• What you have to do: Set down, exactly as written, every line from the top of the records below to the line containing "CXCL11, CCL3, CCL7", both ends included, and no others.

=== Section Start ===

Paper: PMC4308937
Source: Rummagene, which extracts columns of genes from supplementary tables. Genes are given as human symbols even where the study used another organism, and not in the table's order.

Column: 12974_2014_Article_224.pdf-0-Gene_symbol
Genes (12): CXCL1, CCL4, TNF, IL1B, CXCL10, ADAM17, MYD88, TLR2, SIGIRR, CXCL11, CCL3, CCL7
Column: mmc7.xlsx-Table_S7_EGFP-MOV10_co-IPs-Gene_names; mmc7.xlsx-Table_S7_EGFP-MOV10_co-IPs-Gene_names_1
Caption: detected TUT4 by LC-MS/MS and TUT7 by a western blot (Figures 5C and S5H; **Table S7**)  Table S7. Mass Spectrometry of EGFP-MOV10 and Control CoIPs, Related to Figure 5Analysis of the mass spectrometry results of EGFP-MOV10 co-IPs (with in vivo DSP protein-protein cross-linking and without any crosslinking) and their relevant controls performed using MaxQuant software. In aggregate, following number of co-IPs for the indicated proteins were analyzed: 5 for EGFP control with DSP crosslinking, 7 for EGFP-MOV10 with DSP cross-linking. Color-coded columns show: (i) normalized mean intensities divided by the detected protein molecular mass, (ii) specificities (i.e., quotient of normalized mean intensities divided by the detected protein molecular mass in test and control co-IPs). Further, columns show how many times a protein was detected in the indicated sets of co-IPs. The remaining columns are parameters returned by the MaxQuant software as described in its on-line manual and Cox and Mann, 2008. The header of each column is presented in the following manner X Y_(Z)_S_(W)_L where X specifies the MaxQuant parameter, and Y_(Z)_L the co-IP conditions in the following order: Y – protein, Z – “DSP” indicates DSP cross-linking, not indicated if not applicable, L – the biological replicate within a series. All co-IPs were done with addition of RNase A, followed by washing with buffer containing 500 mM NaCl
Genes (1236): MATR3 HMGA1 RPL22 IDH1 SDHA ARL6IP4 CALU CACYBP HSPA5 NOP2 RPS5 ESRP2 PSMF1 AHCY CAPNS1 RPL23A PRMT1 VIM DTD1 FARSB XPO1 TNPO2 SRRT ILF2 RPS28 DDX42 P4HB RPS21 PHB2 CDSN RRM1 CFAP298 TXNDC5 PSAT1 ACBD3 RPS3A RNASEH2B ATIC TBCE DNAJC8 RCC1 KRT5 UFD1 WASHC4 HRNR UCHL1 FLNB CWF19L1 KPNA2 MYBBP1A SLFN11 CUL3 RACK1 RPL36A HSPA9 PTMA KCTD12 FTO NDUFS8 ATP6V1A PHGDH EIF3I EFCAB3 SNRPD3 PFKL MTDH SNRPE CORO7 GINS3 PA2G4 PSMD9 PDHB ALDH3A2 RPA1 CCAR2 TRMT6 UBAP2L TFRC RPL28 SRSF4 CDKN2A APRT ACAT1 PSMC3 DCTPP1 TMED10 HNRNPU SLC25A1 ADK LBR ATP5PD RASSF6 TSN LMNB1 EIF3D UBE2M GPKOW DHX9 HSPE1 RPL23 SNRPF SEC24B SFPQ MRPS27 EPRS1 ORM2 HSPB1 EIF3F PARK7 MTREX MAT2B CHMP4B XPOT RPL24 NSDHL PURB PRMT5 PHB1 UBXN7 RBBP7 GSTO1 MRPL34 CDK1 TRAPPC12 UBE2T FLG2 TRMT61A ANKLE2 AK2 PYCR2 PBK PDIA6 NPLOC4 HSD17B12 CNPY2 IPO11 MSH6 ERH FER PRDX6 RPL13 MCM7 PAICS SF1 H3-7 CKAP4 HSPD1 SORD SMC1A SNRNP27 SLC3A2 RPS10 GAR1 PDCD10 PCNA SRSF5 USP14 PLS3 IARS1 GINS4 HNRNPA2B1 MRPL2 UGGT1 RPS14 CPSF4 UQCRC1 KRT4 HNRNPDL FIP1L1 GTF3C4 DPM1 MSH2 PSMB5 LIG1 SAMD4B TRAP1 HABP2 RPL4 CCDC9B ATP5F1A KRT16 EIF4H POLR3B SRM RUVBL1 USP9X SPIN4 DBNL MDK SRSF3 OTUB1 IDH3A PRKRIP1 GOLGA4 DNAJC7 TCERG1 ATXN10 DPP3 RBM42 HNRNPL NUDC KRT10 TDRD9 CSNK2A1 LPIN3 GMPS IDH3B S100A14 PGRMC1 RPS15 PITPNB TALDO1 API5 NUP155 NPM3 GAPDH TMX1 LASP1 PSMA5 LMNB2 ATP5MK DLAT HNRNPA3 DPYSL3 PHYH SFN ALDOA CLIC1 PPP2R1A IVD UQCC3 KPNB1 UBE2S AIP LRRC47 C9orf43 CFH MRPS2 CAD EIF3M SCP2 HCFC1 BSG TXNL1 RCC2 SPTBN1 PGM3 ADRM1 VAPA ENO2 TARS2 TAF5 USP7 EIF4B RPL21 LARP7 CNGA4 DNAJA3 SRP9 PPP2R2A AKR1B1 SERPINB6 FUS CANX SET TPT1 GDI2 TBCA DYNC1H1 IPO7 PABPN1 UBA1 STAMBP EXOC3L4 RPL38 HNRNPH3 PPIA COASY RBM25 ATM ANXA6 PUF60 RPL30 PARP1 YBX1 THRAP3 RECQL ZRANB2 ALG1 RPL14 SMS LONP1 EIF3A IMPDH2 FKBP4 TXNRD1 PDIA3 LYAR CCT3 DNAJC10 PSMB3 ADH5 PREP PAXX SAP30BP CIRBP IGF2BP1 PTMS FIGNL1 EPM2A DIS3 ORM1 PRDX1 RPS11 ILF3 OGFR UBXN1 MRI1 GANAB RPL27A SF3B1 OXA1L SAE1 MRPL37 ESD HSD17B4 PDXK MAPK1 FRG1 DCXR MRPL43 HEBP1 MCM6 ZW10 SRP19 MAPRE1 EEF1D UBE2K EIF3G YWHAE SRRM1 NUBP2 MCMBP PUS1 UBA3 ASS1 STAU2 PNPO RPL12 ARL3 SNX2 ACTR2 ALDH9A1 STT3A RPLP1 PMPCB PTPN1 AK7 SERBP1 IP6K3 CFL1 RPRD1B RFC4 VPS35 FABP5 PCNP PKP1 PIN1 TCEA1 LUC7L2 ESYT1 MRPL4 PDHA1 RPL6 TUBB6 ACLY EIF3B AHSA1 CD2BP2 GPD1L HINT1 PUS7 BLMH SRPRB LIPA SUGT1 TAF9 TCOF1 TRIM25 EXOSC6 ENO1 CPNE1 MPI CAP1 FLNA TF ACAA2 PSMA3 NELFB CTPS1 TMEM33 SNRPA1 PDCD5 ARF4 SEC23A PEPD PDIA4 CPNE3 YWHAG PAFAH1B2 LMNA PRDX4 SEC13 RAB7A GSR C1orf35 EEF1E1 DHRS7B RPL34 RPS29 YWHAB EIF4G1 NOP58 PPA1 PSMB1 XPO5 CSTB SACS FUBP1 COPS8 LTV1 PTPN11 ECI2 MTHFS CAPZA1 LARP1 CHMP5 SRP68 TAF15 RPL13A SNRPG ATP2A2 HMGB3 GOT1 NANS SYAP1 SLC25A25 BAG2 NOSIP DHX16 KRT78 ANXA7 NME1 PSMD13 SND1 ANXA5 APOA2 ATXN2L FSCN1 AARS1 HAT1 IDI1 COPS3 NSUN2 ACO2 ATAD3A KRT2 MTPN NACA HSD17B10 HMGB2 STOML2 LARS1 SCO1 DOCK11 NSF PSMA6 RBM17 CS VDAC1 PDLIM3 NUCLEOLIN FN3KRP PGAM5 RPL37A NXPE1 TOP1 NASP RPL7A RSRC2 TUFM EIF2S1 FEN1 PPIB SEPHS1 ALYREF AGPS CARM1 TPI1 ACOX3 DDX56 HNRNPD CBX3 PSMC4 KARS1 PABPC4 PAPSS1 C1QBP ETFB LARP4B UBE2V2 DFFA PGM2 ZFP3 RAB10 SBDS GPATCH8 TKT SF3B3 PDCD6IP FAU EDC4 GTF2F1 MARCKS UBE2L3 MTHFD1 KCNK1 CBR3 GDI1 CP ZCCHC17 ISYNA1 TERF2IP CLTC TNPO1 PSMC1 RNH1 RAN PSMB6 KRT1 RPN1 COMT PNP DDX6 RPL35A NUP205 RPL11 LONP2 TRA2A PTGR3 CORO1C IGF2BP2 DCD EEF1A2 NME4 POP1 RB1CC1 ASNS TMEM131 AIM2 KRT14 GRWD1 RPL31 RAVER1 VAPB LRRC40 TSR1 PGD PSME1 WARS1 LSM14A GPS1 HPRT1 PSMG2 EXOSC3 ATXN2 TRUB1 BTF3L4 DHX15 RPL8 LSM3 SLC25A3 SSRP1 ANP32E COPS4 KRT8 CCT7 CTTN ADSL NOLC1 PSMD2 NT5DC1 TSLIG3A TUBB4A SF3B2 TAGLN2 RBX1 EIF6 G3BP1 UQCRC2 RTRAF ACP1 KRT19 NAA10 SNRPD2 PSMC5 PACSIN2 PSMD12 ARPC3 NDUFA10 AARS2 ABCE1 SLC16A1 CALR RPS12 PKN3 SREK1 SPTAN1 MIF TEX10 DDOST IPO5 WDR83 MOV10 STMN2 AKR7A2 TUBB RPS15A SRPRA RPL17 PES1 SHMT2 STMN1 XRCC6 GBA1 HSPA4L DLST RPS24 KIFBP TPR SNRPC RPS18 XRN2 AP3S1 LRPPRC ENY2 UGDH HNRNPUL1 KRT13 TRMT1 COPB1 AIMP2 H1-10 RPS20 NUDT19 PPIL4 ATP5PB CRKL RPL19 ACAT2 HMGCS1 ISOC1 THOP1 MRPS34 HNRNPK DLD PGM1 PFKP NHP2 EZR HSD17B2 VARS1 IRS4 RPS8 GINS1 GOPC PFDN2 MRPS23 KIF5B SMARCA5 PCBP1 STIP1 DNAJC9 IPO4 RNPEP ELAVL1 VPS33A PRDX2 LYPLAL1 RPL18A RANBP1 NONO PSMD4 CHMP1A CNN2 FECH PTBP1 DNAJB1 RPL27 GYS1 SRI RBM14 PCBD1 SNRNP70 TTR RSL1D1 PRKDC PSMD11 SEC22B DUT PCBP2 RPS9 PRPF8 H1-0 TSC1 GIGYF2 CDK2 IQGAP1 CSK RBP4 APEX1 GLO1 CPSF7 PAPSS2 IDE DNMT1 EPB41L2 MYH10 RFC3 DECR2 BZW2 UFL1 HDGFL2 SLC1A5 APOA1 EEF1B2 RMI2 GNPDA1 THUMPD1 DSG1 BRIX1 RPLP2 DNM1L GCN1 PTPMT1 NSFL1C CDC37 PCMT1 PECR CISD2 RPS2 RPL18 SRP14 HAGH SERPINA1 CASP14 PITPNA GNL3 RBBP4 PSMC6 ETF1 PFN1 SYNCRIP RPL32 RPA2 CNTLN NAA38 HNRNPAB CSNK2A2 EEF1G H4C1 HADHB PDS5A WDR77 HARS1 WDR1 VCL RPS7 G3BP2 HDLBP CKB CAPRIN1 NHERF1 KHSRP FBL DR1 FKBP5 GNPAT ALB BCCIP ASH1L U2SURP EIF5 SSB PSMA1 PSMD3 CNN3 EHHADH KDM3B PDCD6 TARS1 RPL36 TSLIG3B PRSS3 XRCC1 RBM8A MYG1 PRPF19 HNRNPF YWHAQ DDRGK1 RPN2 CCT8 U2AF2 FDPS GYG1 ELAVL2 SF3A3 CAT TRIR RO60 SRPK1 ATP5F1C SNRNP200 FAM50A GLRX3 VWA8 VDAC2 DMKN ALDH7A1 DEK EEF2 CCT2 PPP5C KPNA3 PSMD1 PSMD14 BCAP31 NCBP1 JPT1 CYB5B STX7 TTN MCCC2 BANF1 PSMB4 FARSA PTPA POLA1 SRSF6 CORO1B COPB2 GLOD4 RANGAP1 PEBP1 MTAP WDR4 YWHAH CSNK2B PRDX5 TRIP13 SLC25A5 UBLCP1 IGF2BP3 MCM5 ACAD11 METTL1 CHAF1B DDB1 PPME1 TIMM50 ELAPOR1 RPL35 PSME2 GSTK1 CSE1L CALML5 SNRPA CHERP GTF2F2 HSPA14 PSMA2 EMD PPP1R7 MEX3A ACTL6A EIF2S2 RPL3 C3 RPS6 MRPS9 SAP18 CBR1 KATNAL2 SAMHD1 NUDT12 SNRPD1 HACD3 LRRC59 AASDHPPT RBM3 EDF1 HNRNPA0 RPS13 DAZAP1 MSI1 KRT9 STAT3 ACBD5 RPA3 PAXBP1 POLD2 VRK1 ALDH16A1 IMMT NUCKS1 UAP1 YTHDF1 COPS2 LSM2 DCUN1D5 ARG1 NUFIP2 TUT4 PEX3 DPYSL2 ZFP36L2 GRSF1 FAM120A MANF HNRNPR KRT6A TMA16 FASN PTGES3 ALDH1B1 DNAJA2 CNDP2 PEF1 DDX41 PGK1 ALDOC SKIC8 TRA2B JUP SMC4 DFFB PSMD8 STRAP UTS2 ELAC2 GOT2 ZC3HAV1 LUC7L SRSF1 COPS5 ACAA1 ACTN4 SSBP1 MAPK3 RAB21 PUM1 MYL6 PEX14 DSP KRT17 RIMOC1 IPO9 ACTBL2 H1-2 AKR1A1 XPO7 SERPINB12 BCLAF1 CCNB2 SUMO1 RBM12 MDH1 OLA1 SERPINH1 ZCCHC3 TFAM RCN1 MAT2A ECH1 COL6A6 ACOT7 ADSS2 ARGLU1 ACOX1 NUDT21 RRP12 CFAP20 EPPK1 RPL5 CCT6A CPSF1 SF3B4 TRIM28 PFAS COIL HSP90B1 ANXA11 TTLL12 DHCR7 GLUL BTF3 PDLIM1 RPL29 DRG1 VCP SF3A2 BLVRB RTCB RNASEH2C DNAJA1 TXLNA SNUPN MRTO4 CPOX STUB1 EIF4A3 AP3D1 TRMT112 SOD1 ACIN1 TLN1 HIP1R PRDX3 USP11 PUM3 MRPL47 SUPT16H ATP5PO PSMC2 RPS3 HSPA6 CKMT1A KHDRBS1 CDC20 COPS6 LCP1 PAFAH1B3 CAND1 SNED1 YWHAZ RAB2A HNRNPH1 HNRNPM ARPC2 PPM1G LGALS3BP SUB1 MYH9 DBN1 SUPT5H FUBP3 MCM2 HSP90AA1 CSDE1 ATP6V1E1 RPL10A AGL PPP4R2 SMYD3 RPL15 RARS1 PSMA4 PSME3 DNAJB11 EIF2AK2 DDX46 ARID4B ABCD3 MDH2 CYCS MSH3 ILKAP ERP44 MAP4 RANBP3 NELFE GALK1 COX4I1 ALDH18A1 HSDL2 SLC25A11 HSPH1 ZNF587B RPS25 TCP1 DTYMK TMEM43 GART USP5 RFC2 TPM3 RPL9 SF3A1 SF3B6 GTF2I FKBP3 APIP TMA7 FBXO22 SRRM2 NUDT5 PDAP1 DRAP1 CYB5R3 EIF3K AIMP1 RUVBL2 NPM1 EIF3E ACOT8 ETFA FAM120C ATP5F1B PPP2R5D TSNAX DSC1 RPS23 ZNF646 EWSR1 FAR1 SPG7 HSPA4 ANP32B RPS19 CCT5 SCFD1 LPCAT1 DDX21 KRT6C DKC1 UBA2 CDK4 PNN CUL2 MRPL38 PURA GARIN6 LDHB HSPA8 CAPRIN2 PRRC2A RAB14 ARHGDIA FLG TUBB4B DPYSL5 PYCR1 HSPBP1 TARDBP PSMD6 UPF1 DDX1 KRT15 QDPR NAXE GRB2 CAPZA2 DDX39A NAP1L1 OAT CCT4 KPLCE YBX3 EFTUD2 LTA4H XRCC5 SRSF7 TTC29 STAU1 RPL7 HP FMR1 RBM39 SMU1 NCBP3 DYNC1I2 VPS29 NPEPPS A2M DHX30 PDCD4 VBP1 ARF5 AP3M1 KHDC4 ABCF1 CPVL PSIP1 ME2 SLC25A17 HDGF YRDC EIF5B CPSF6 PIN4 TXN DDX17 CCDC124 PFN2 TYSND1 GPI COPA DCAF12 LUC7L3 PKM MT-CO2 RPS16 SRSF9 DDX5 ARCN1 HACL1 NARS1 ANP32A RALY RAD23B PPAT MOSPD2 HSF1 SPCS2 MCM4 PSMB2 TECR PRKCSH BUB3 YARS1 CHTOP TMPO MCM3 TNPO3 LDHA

=== Section End ===

• Reply:
Paper: PMC4308937
Source: Rummagene, which extracts columns of genes from supplementary tables. Genes are given as human symbols even where the study used another organism, and not in the table's order.

Column: 12974_2014_Article_224.pdf-0-Gene_symbol
Genes (12): CXCL1, CCL4, TNF, IL1B, CXCL10, ADAM17, MYD88, TLR2, SIGIRR, CXCL11, CCL3, CCL7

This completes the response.